*** Material supplied ***

Tetrahydrofolate interconversion in Polarella glacialis

Class: One-carbon metabolism. Proteins placed by automatic annotation (unreviewed entries).

Member: glycine hydroxymethyltransferase (EC 2.1.2.1). Genes: PGLA1383_LOCUS7399 (A0A813DIY0), PGLA1383_LOCUS7400 (A0A813DL37), PGLA1383_LOCUS7402 (A0A813DQ21), PGLA1383_LOCUS20126 (A0A813EMI4), PGLA1383_LOCUS32871 (A0A813FS86), PGLA1383_LOCUS37173 (A0A813FZS1), PGLA1383_LOCUS37171 (A0A813G3G6), PGLA1383_LOCUS37172 (A0A813G5P7), PGLA1383_LOCUS44662 (A0A813GLQ7), PGLA1383_LOCUS52867 (A0A813HJ60)
  (6R)-5,10-methylene-5,6,7,8-tetrahydrofolate + glycine + H2O = (6S)-5,6,7,8-tetrahydrofolate + L-serine [RHEA:15481]
Organism: Chryseobacterium luteum. Proteins placed by automatic annotation (unreviewed entries).

Member: glycine hydroxymethyltransferase (EC 2.1.2.1). Genes: glyA (IX38_11285, A0A085ZHQ4)
  (6R)-5,10-methylene-5,6,7,8-tetrahydrofolate + glycine + H2O = (6S)-5,6,7,8-tetrahydrofolate + L-serine [RHEA:15481]
Member: methylenetetrahydrofolate reductase (NADH) (EC 1.5.1.54); methylenetetrahydrofolate reductase [NAD(P)H] (EC 1.5.1.20). Genes: IX38_06600 (A0A085ZVG5)
  (6S)-5-methyl-5,6,7,8-tetrahydrofolate + NAD(+) = (6R)-5,10-methylene-5,6,7,8-tetrahydrofolate + NADH + H(+) [RHEA:19821]
Member: methenyltetrahydrofolate cyclohydrolase (EC 3.5.4.9); methylenetetrahydrofolate dehydrogenase (NADP(+)) (EC 1.5.1.5). Genes: folD (IX38_02950, A0A085ZYF2)
  (6R)-5,10-methenyltetrahydrofolate + H2O = (6R)-10-formyltetrahydrofolate + H(+) [RHEA:23700]
  (6R)-5,10-methylene-5,6,7,8-tetrahydrofolate + NADP(+) = (6R)-5,10-methenyltetrahydrofolate + NADPH [RHEA:22812]

Pathway: tetrahydrofolate interconversion (one-carbon metabolism) in Chryseobacterium luteum.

***

Exercise> Gather each line in the data that holds the string "automatic".

Task response>
Class: One-carbon metabolism. Proteins placed by automatic annotation (unreviewed entries).
Organism: Chryseobacterium luteum. Proteins placed by automatic annotation (unreviewed entries).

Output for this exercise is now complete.